BRIEF – Show every line from the data below that includes "biosynthesis".

[Records drawn from a dataset]
+---+

[Modules complete in this genome]
- Adenine ribonucleotide biosynthesis, IMP => ADP,ATP (M00049)
- Guanine ribonucleotide biosynthesis, IMP => GDP,GTP (M00050)
- Pyrimidine ribonucleotide biosynthesis, UMP => UDP/UTP,CDP/CTP (M00052)
- Deoxyribonucleotide biosynthesis, ADP/GDP/CDP/UDP => dATP/dGTP/dCTP/dUTP (M00053)
- Pyrimidine deoxyribonucleotide biosynthesis, UDP => dTTP (M00938)
- Guanine ribonucleotide degradation, GMP => Urate (M00959)
- Adenine ribonucleotide degradation, AMP => Urate (M00958)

+---+

SOLVED PROBLEM –
- Adenine ribonucleotide biosynthesis, IMP => ADP,ATP (M00049)
- Guanine ribonucleotide biosynthesis, IMP => GDP,GTP (M00050)
- Pyrimidine ribonucleotide biosynthesis, UMP => UDP/UTP,CDP/CTP (M00052)
- Deoxyribonucleotide biosynthesis, ADP/GDP/CDP/UDP => dATP/dGTP/dCTP/dUTP (M00053)
- Pyrimidine deoxyribonucleotide biosynthesis, UDP => dTTP (M00938)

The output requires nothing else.